Effects on cell and tissue processes:
- the compound results in increased apoptotic process, in Kidney Tubules, Proximal, Epithelial Cells, Cell Line (PMID 24942245)
- the compound affects ATP biosynthetic process, in HCT116 Cells (PMID 35435491)
- the compound metabolite affects ATP biosynthetic process, in HCT116 Cells (PMID 35435491)
- KCNIP3 protein affects the reaction [[SOD1 protein mutant form results in increased susceptibility to the compound] which results in decreased cell growth], in Neurons, Cell Line, Tumor (PMID 30503815)
- KCNIP3 protein affects the reaction [[SOD1 protein mutant form results in increased susceptibility to the compound] which results in decreased cell growth], in Cerebral Cortex, Neurons, Cells, Cultured (PMID 30503815)
- PDYN protein affects the reaction [[SOD1 protein mutant form results in increased susceptibility to the compound] which results in decreased cell growth], in Neurons, Cell Line, Tumor (PMID 30503815)
- PDYN protein affects the reaction [[SOD1 protein mutant form results in increased susceptibility to the compound] which results in decreased cell growth], in Cerebral Cortex, Neurons, Cells, Cultured (PMID 30503815)
- Resveratrol inhibits the reaction [[SOD1 protein mutant form results in increased susceptibility to the compound] which results in decreased cell growth], in Neurons, Cell Line, Tumor (PMID 30503815)
- Resveratrol inhibits the reaction [[SOD1 protein mutant form results in increased susceptibility to the compound] which results in decreased cell growth], in Cerebral Cortex, Neurons, Cells, Cultured (PMID 30503815)
- Resveratrol inhibits the reaction [[[SOD1 protein mutant form results in increased susceptibility to the compound] which results in decreased cell growth] which results in decreased expression of KCNIP3 protein], in Cerebral Cortex, Neurons, Cells, Cultured (PMID 30503815)
- Resveratrol inhibits the reaction [[[SOD1 protein mutant form results in increased susceptibility to the compound] which results in decreased cell growth] which results in increased expression of PDYN mRNA], in Cerebral Cortex, Neurons, Cells, Cultured (PMID 30503815)
- SIRT1 protein affects the reaction [Resveratrol inhibits the reaction [[SOD1 protein mutant form results in increased susceptibility to the compound] which results in decreased cell growth]], in Neurons, Cell Line, Tumor (PMID 30503815)
- SIRT1 protein affects the reaction [[SOD1 protein mutant form results in increased susceptibility to the compound] which results in decreased cell growth], in Neurons, Cell Line, Tumor (PMID 30503815)
- [SOD1 protein mutant form results in increased susceptibility to the compound] which results in decreased cell growth, in Neurons, Cell Line, Tumor (PMID 30503815)
- [SOD1 protein mutant form results in increased susceptibility to the compound] which results in decreased cell growth, in Cerebral Cortex, Neurons, Cells, Cultured (PMID 30503815)
- [[SOD1 protein mutant form results in increased susceptibility to the compound] which results in decreased cell growth] which results in decreased expression of KCNIP3 protein, in Cerebral Cortex, Neurons, Cells, Cultured (PMID 30503815)
- [[SOD1 protein mutant form results in increased susceptibility to the compound] which results in decreased cell growth] which results in increased expression of PDYN mRNA, in Cerebral Cortex, Neurons, Cells, Cultured (PMID 30503815)
- the compound results in decreased cell population proliferation, in Kidney Tubules, Proximal, Epithelial Cells, Cell Line (PMID 24942245)
- the compound promotes the reaction [Temozolomide results in decreased cellular metabolic process], in Brain, Cell Line, Tumor (PMID 38325586)
- the compound results in decreased cellular metabolic process, in Brain, Cell Line, Tumor (PMID 38325586)
- the compound promotes the reaction [[Aluminum Hydroxide results in increased DNA modification] which results in increased abundance of 8-Hydroxy-2'-Deoxyguanosine], in Neurons, Cell Line, Tumor (PMID 36411272)
- [the compound co-treated with Aluminum Hydroxide] affects dopamine metabolic process, in Neurons, Cell Line, Tumor (PMID 36411272)
- [[the compound co-treated with Aluminum Hydroxide] affects dopamine metabolic process] which results in increased abundance of Dopamine, in Neurons, Cell Line, Tumor (PMID 36411272)
- the compound results in decreased glutathione biosynthetic process, in Neural Stem Cells, Cell Line, Tumor (PMID 26989453)
- [the compound results in decreased glutathione biosynthetic process] which results in decreased abundance of cobamamide, in Neural Stem Cells, Cell Line, Tumor (PMID 26989453)
- [the compound results in decreased glutathione biosynthetic process] which results in decreased abundance of Glutathione, in Neural Stem Cells, Cell Line, Tumor (PMID 26989453)
- [the compound results in decreased glutathione biosynthetic process] which results in decreased abundance of glutathionylcobalamin, in Neural Stem Cells, Cell Line, Tumor (PMID 26989453)
- [the compound results in decreased glutathione biosynthetic process] which results in decreased abundance of mecobalamin, in Neural Stem Cells, Cell Line, Tumor (PMID 26989453)
- [the compound results in decreased glutathione biosynthetic process] which results in decreased abundance of Vitamin B 12, in Neural Stem Cells, Cell Line, Tumor (PMID 26989453)
- [the compound results in decreased uptake of Cysteine] which results in decreased glutathione biosynthetic process, in Neural Stem Cells, Cell Line, Tumor (PMID 26989453)
- the compound inhibits the reaction [[Aluminum Hydroxide affects glutathione metabolic process] which results in decreased abundance of Glutathione], in Neurons, Cell Line, Tumor (PMID 36411272)
- the compound promotes the reaction [[Aluminum Hydroxide results in increased lipid oxidation] which results in increased abundance of Malondialdehyde], in Neurons, Cell Line, Tumor (PMID 36411272)
- the compound results in increased negative regulation of cell population proliferation, in HEK293 Cells (PMID 29555536)
- the compound results in increased negative regulation of mitotic cell cycle, in Kidney Tubules, Proximal, Epithelial Cells, Cell Line (PMID 24942245)
- the compound results in decreased neural crest cell migration, in Neural Stem Cells, Cell Line (PMID 26238599)
- KCNIP3 protein affects the reaction [[SOD1 protein mutant form results in increased susceptibility to the compound] which results in decreased plasma membrane organization], in Cerebral Cortex, Neurons, Cells, Cultured (PMID 30503815)
- PDYN protein affects the reaction [[SOD1 protein mutant form results in increased susceptibility to the compound] which results in decreased plasma membrane organization], in Cerebral Cortex, Neurons, Cells, Cultured (PMID 30503815)
- Resveratrol inhibits the reaction [[SOD1 protein mutant form results in increased susceptibility to the compound] which results in decreased plasma membrane organization], in Cerebral Cortex, Neurons, Cells, Cultured (PMID 30503815)
- [SOD1 protein mutant form results in increased susceptibility to the compound] which results in decreased plasma membrane organization, in Cerebral Cortex, Neurons, Cells, Cultured (PMID 30503815)
- HDAC4 affects the reaction [MC1568 inhibits the reaction [the compound results in increased positive regulation of apoptotic process]], in Cell Line, Tumor (PMID 27660204)
- MC1568 inhibits the reaction [the compound results in increased positive regulation of apoptotic process], in Cell Line, Tumor (PMID 27660204)
- the compound results in increased positive regulation of apoptotic process, in Cell Line, Tumor (PMID 27660204)
- [the compound co-treated with Aluminum Hydroxide] results in increased protein oxidation, in Neurons, Cell Line, Tumor (PMID 36411272)
- the compound affects reactive oxygen species metabolic process, in Brain, Cell Line, Tumor (PMID 38325586)
- [the compound affects reactive oxygen species metabolic process] which results in increased abundance of Reactive Oxygen Species, in Brain, Cell Line, Tumor (PMID 38325586)
- [the compound co-treated with Aluminum Hydroxide] results in increased reactive oxygen species metabolic process, in Neurons, Cell Line, Tumor (PMID 36411272)
- [[the compound co-treated with Aluminum Hydroxide] results in increased reactive oxygen species metabolic process] which results in increased abundance of Reactive Oxygen Species, in Neurons, Cell Line, Tumor (PMID 36411272)
- the compound affects regulation of mitochondrial membrane permeability, in Kidney Tubules, Proximal, Epithelial Cells, Cell Line (PMID 24942245)
- the compound inhibits the reaction [Aluminum Hydroxide results in increased superoxide dismutase activity], in Neurons, Cell Line, Tumor (PMID 36411272)
- [the compound co-treated with Temozolomide] results in decreased wound healing, spreading of cells, in Brain, Cell Line, Tumor (PMID 38325586)
- the compound results in decreased wound healing, spreading of cells, in Brain, Cell Line, Tumor (PMID 38325586)
ATP:4-amino-5-hydroxymethyl-2-methylpyrimidine 5-phosphotransferase | ATP + Toxopyrimidine <-> H+ + ADP + 4-Amino-5-phosphomethyl-2-methylpyrimidine | cytosol | 2.7.1.49 | peg3_1622 or peg3_711 | -
Gly-Try ABC transporters | H2O [cytosol] + ATP [cytosol] + Gly-Tyr [extracellular space] -> H+ [cytosol] + ADP [cytosol] + Phosphate [cytosol] + Gly-Tyr [cytosol] | several | 3.A.1.5.- | peg3_1260 or peg3_1262 or peg3_1261 or peg3_1195 or peg3_1385 or peg3_861 or peg3_1196 or peg3_1197 or peg3_1194 | -
1 5 Phosphoribosyl 5 amino 4 N succinocarboxamide imidazole AMP lyase | SAICAR <-> H+ + Fumarate + AICAR | cytosol | 4.3.2.2 | peg3_234 or peg3_234 | -
2 Formamido N1 5 phosphoribosylacetamidine cyclo ligase ADP forming | ATP + 5'-Phosphoribosylformylglycinamidine <-> H+ + ADP + Phosphate + AIR | cytosol | 6.3.3.1 | peg3_971 or peg3_971 | -
rxn06750 | CMP-N-acetylneuraminate + GM2 <-> H+ + CMP + GD2 | cytosol | 2.4.99.8 | peg3_446 | -
cytochrome oxidase bd (menaquinol-8: 2 protons) | 2 H+ [cytosol] + Menaquinol 8 [cytosol] + 0.5 O2 [cytosol] -> H2O [cytosol] + 2 H+ [extracellular space] + Menaquinone 8 [cytosol] | several | - | peg3_644 or peg3_643 | -
4 2 carboxyphenyl 4 oxobutanoyl CoA dehydratase cyclizing | H+ + Succinylbenzoyl-CoA -> H2O + 1,4-Dihydroxy-2-naphthoyl-CoA | cytosol | 4.1.3.36 | peg3_1575 | -
hydroxycinnamoyl CoA anthocyanidin 3 5 diglucoside 5 O glucoside 6 O hydroxycinnamoyltransferase | Pelargonin + Caffeoyl-CoA <-> CoA + Pelargonidin 3-glucoside 5-caffeoylglucoside | cytosol | 2.3.1.153 | peg3_451 | -
Tetradecanoyl acyl carrier protein malonyl acyl carrier protein C acyltransferase decarboxylating | Myristoyl-ACP + Malonyl-acyl-carrierprotein- -> ACP + CO2 + 3-oxohexadecanoyl-acp | cytosol | 2.3.1.179, 2.3.1.180, 2.3.1.41 | (peg3_1426 or peg3_1413) and peg3_1421 | -
ATP GMP phosphotransferase | H+ + ATP + GMP <-> ADP + GDP | cytosol | 2.7.4.8 | peg3_1307 or peg3_1190 or peg3_1307 or peg3_1190 | -
GTP 8 9 hydrolase | H2O + GTP -> Formamidopyrimidine nucleoside triphosphate | cytosol | 3.5.4.16 | peg3_1015 | -
dUTP nucleotidohydrolase | H2O + dUTP -> PPi + 2 H+ + dUMP | cytosol | 3.6.1.19, 3.6.1.23 | peg3_1635 or peg3_1291 | -
rxn06759 | CMP-N-acetylneuraminate + GM1 <-> H+ + CMP + GD1b | cytosol | 2.4.99.8 | peg3_446 | -
ATP:dTMP phosphotransferase | H+ + ATP + dTMP <-> ADP + dTDP | cytosol | 2.7.4.12, 2.7.4.13, 2.7.4.9 | peg3_1457 | -
NAD kinase (dTTP) | NAD + TTP <-> H+ + NADP + dTDP | cytosol | 2.7.1.23 | peg3_1019 | -
ATP dTDP phosphotransferase | ATP + dTDP <-> ADP + TTP | cytosol | 2.7.4.6 | peg3_412 | -
2,3-Dihydroxy-3-methylbutanoate:NADP+ oxidoreductase (isomerizing) | H+ + NADPH + ALCTT <-> NADP + 2,3-Dihydroxy-isovalerate | cytosol | 1.1.1.86 | peg3_1079 or peg3_1079 | -
2 dehydropantoate formaldehyde lyase 3 methyl 2 oxobutanoate forming | 2-Dehydropantoate <-> 3-Methyl-2-oxobutanoate + Formaldehyde | cytosol | 2.1.2.11, 4.1.2.12 | peg3_969 | -
(S)-2-Aceto-2-hydroxybutanoate pyruvate-lyase (carboxylating) | 2-Oxobutyrate + 2-Hydroxyethyl-ThPP <-> 2-Aceto-2-hydroxybutanoate + TPP | cytosol | 2.2.1.6 | peg3_1077 and peg3_1078 | -
ATP:cobinamide Cobeta-adenosyltransferase | H+ + ATP + Cobinamide -> Triphosphate + Adenosyl cobinamide | cytosol | 2.5.1.17 | unknown gene | -
ATP-dependent permease AUS1 | Lanosterol [extracellular space] -> Lanosterol [cytosol] | several | - | unknown gene | -
Hexadecanoate transport via proton symport | H+ [extracellular space] + Palmitate [extracellular space] -> H+ [cytosol] + Palmitate [cytosol] | several | - | unknown gene | -
b ketoacyl synthetase palmitate n C16 0 | 6 H2O + 8 CoA + 7 CO2 + 14 NADP + Palmitate -> 20 H+ + Acetyl-CoA + 14 NADPH + 7 Malonyl-CoA | cytosol | - | unknown gene | -
11-methyl-trans-dodec-2-enoyl-ACP:NADP+ oxidoreductase (A-specific) | H+ + NADPH + 11-methyl-trans-dodec-2-enoyl-ACP -> NADP + 11-methyl-dodecanoyl-ACP | cytosol | 1.3.1.0 | unknown gene | -
13-methyl-3-hydroxy-tetra-decanoyl-ACP hydro-lyase | 13-methyl-3-hydroxy-tetra-decanoyl-ACP -> H2O + 13-methyl-trans-tetra-dec-2-enoyl-ACP | cytosol | 4.2.1.0 | unknown gene | -
Teichoic acid (D-alanine substituted) export | Prenol-45n teichoic acid-alanine substituted + Peptidoglycan polymer (n-1 subunits) -> H+ + Undecaprenylphosphate + glycerol teichoic acid (n=45), linked, D-ala substituted | cytosol | 3.6.3.40 | unknown gene | -
stearoyl-UDP-glucosyltransferase (monoglucosyl) | UDP-glucose + 1,2-Diacyl-sn-glycerol dioctadecanoyl -> UDP + Monoglucosyl-1,2 distearoylglycerol | cytosol | - | unknown gene | -
O acetyl L homoserine acetate lyase L homocysteine forming | trdrd + H2S2O3 + O-Acetyl-L-homoserine -> H+ + Homocysteine + trdox + Acetate + Sulfite | cytosol | - | peg3_1392 or peg3_1386 | -
NADPH oxidized thioredoxin oxidoreductase | H+ + NADPH + trdox <-> NADP + trdrd | cytosol | 1.6.4.5, 1.8.1.9 | peg3_1439 or peg3_602 | -
Boundary reactions, extracellular space, both ways: Salicin; GLUM; D-Mannitol; NH3; Ni2+; ala-L-asp-L; Sucrose; Sorbitol; ARSENOBETAINE; Ala-Gln.

Genes: peg3_619, peg3_256, peg3_78, peg3_676, peg3_1019, peg3_560, peg3_1449, peg3_1448, peg3_1392, peg3_1386, peg3_1421, peg3_1426, peg3_1413, peg3_623, peg3_1079, peg3_972, peg3_519, peg3_1273, peg3_1622, peg3_711, peg3_195, peg3_1514, peg3_217, peg3_50, peg3_806, peg3_847, peg3_846, peg3_1260, peg3_1262, peg3_1261, peg3_1196, peg3_861, peg3_1385, peg3_1195, peg3_1194, peg3_1197, peg3_398, peg3_1012, peg3_278, peg3_1401, peg3_1608, peg3_186, peg3_8, peg3_9, peg3_7, peg3_368, peg3_850, peg3_234, peg3_971, peg3_969, peg3_446, peg3_412, peg3_1423, peg3_644, peg3_643, peg3_970, peg3_1575, peg3_451, peg3_1307, peg3_1190, peg3_1015, peg3_1635, peg3_1291, peg3_1457, peg3_284, peg3_1077, peg3_1078, peg3_1439, peg3_602, peg3_335

Subsystem: Extracellular 0
Curated chemical-gene interactions, Comparative Toxicogenomics Database
Organism: Homo sapiens

The compound results in increased expression of mRNA:
- APEX1, ATR, DDB2, DNMT1, ERCC5, LIG1, TP53, XRCC1 (PMID 27320638)

The compound affects the expression of mRNA:
- GADD45A (PMID 27320638)

The compound results in decreased expression of mRNA:
- GADD45G (PMID 27320638)

Effects on cell and tissue processes:
- the compound results in decreased positive regulation of mitochondrial membrane potential, in Urothelium, Cell Line (PMID 27320638)

Compound: thio-dimethylarsinate (MeSH C523062)
# DINNENY_END-RADIAL_FE-DEPRIVATION_DN

Organism: Arabidopsis thaliana
Source: PlantGSEA

Significant down-regulation in  END of radial  in response to iron-deprivation (Table S2 PubmedID:18436742)

Little is known about the way developmental cues affect how cells interpret their environment. We characterized the transcriptional response to high salinity of different cell layers and developmental stages of the Arabidopsis root and found that transcriptional responses are highly constrained by developmental parameters. These transcriptional changes lead to the differential regulation of specific biological functions in subsets of cell layers, several of which correspond to observable physiological changes. We showed that known stress pathways primarily control semiubiquitous responses and used mutants that disrupt epidermal patterning to reveal cell-layer¨Cspecific and inter¨Ccell-layer effects. By performing a similar analysis using iron deprivation, we identified common cell-type¨Cspecific stress responses and revealed the crucial role the environment plays in defining the transcriptional outcome of cell-fate decisions

Genes (286):
AAE14, AAP2, ABCF1, ABCF5, ABCG12, ABCG15, ACC1, ACO3, ACR7, ACS2, ADR1-L1, ADT5, AGC2-1, AGT3, AO1, APR1, ARIA, AT1G04660, AT1G06550, AT1G06640, AT1G08670, AT1G11360, AT1G11930, AT1G15430, AT1G17145,
AT1G18740, AT1G20380, AT1G22440, AT1G22930, AT1G23390, AT1G23710, AT1G30700, AT1G31130, AT1G32360, AT1G32700, AT1G34750, AT1G35350, AT1G49580, AT1G54540, AT1G54730, AT1G56660, AT1G61240, AT1G65690, AT1G67060, AT1G67310, AT1G71710, AT1G72820, AT1G74450, AT1G75900, AT1G76210,
AT1G80380, AT2G02370, AT2G04520, AT2G07180, AT2G11910, AT2G16900, AT2G17990, AT2G20010, AT2G22620, AT2G22660, AT2G24240, AT2G24550, AT2G30740, AT2G31810, AT2G32170, AT2G34310, AT2G38370, AT2G38800, AT2G39360, AT2G43535, AT2G44120, AT2G44500, AT2G45810, AT3G06760, AT3G07030,
AT3G16940, AT3G19100, AT3G23080, AT3G25190, AT3G26890, AT3G27110, AT3G28450, AT3G30390, AT3G49490, AT3G50190, AT3G51370, AT3G53670, AT3G54290, AT3G57880, AT3G62260, AT4G01610, AT4G11380, AT4G13530, AT4G16240, AT4G17483, AT4G17800, AT4G19160, AT4G19865, AT4G20830, AT4G20860,
AT4G21620, AT4G23670, AT4G25390, AT4G29020, AT4G33420, AT4G33910, AT4G36430, AT4G38490, AT5G01870, AT5G03380, AT5G08240, AT5G09880, AT5G10160, AT5G10740, AT5G10960, AT5G11230, AT5G12010, AT5G15870, AT5G19290, AT5G19900, AT5G24890, AT5G26280, AT5G35380, AT5G40270, AT5G45410,
AT5G45670, AT5G47070, AT5G47530, AT5G48480, AT5G54540, AT5G57480, AT5G63620, AT5G67340, ATERDJ3A, ATG8C, B70, BGAL4, BT2, BT5, CAD5, CAD9, CAT3, CBSX3, CCT1, CEN2, CER3, CESA2, CI51, CIP1, CIP8,
CIPK7, CMPG1, CP12-1, CP5, CPK30, CPK32, CRK3, CRLK2, CSLA02, CSP3, CXIP4, CYP705A1, CYP77B1, CYP81F4, CYSC1, CZF1, D-CDES, DEG9, DER2.1, DJ1A, DR4, EBS5, ECT2, EDF3, EML1,
ERD6, ERDL6, ERF2, ERF73, EXO70B1, EXO70B2, EXO70F1, EXO70H8, FC1, FD3, FER1, FH8, FLS3, FSD1, FTSH1, GAT1_2.1, GGH1, GLT1, GPAT8, GSO2, GTE7, HAB2, HD1, HDR, HGO,
HKL1, HSFA7A, IAA9, IGMT5, IPP1, IVD, J3, JAL33, JR1, KING1, KTI1, LCBK1, LP1, LTP2, LTP3, LTPG1, LUP2, LYK5, MAC3B, MAP70-5, MAPKKK14, MAPKKK17, MBD10, MEMB12, MLP328,
MLP329, MLP34, MSRB6, MT1C, MYB7, MYC3, NAC041, NET4B, NIA2, NPR1, NRAMP1, OXP1, PAD4, PAP2, PAPP2C, PCK1, PDF1, PEX13, PGDH, PGI1, PLDALPHA1, PLDBETA1, PRT6, PUM5, PYK10,
QPT, RAP2.4, RBL4, RD22, RDUF1, RDUF2, RPL18AA, RPN1A, RWP1, SCAB1, SCL14, SCL5, SHM7, SKIP, SKIP6, SLAH2, SOUL-1, SPA1, SPL1, SVB, SVL3, SYP122, SZF1, TED4, TPS10,
TPS11, TPS9, TTA2, U2AF35B, UGE3, UGT73B1, UGT74B1, UREG, XBAT31, XIG, XYL4

Authors: Liming Lai and Xijin Ge
Collection: Literature
Pathway figure: Schematic depiction of the CD38/CD203a/CD73 adenosinergic pathway as a major mechanism of the acquired resistance to anti-PD-1/PD-L1 blockade within the BM niche
Paper: CD38 in Adenosinergic Pathways and Metabolic Re-programming in Human Multiple Myeloma Cells: In-tandem Insights From Basic Science to Therapy. Alberto L. Horenstein, et al. Front Immunol. 2019;10:760. PMC6491463, F3
Automatic matches of the figure's words to Homo sapiens gene names (unchecked): 100187907, CD38, RARA

Caption: Schematic depiction of the CD38/CD203a/CD73 adenosinergic pathway as a major mechanism of the acquired resistance to anti-PD-1/PD-L1 blockade within the BM niche. CD38+high MM cells catalyze NAD+ transformation to ADO via the CD38/CD203a/CD73 ectoenzymatic pathway, discontinuously expressed by BM resident cells (MM, OCs, OBs, BMSC). This step is followed by (i) the activation of the ADOR A2A and A2B on cytotoxic T-lymphocytes, with suppression of their anti-tumor functions and (ii) the induction of an anti-PD-1/PD-L1-mediated resistance to the increase of cytotoxic T-cell infiltration in the BM niche. Anti–PD-1/PD-L1-resistant MM cells also produce soluble mediators (such as IFN-β and ATRA) leading to increased expression of CD38 on mPCs via RARα. This mechanism support the use of anti-CD38 mAbs (e.g., daratumumab and isatuximab) with the ability to inhibit CD38 cyclase activity. When used in combination with PD-1/PD-L1 immune checkpoint blockade (e.g., nivolumab and atezolizumab), the result may be an improvement of antitumor immune responses with reactivation of CD8+ T effector lymphocytes leading to a control of MM cells.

+-------+

## Problem details
The lines to copy run from the start of the records above through the line holding "KCNIP3 protein], in"; give them exactly, both ends included, and nothing else.

## Your response
Effects on cell and tissue processes:
- the compound results in increased apoptotic process, in Kidney Tubules, Proximal, Epithelial Cells, Cell Line (PMID 24942245)
- the compound affects ATP biosynthetic process, in HCT116 Cells (PMID 35435491)
- the compound metabolite affects ATP biosynthetic process, in HCT116 Cells (PMID 35435491)
- KCNIP3 protein affects the reaction [[SOD1 protein mutant form results in increased susceptibility to the compound] which results in decreased cell growth], in Neurons, Cell Line, Tumor (PMID 30503815)
- KCNIP3 protein affects the reaction [[SOD1 protein mutant form results in increased susceptibility to the compound] which results in decreased cell growth], in Cerebral Cortex, Neurons, Cells, Cultured (PMID 30503815)
- PDYN protein affects the reaction [[SOD1 protein mutant form results in increased susceptibility to the compound] which results in decreased cell growth], in Neurons, Cell Line, Tumor (PMID 30503815)
- PDYN protein affects the reaction [[SOD1 protein mutant form results in increased susceptibility to the compound] which results in decreased cell growth], in Cerebral Cortex, Neurons, Cells, Cultured (PMID 30503815)
- Resveratrol inhibits the reaction [[SOD1 protein mutant form results in increased susceptibility to the compound] which results in decreased cell growth], in Neurons, Cell Line, Tumor (PMID 30503815)
- Resveratrol inhibits the reaction [[SOD1 protein mutant form results in increased susceptibility to the compound] which results in decreased cell growth], in Cerebral Cortex, Neurons, Cells, Cultured (PMID 30503815)
- Resveratrol inhibits the reaction [[[SOD1 protein mutant form results in increased susceptibility to the compound] which results in decreased cell growth] which results in decreased expression of KCNIP3 protein], in Cerebral Cortex, Neurons, Cells, Cultured (PMID 30503815)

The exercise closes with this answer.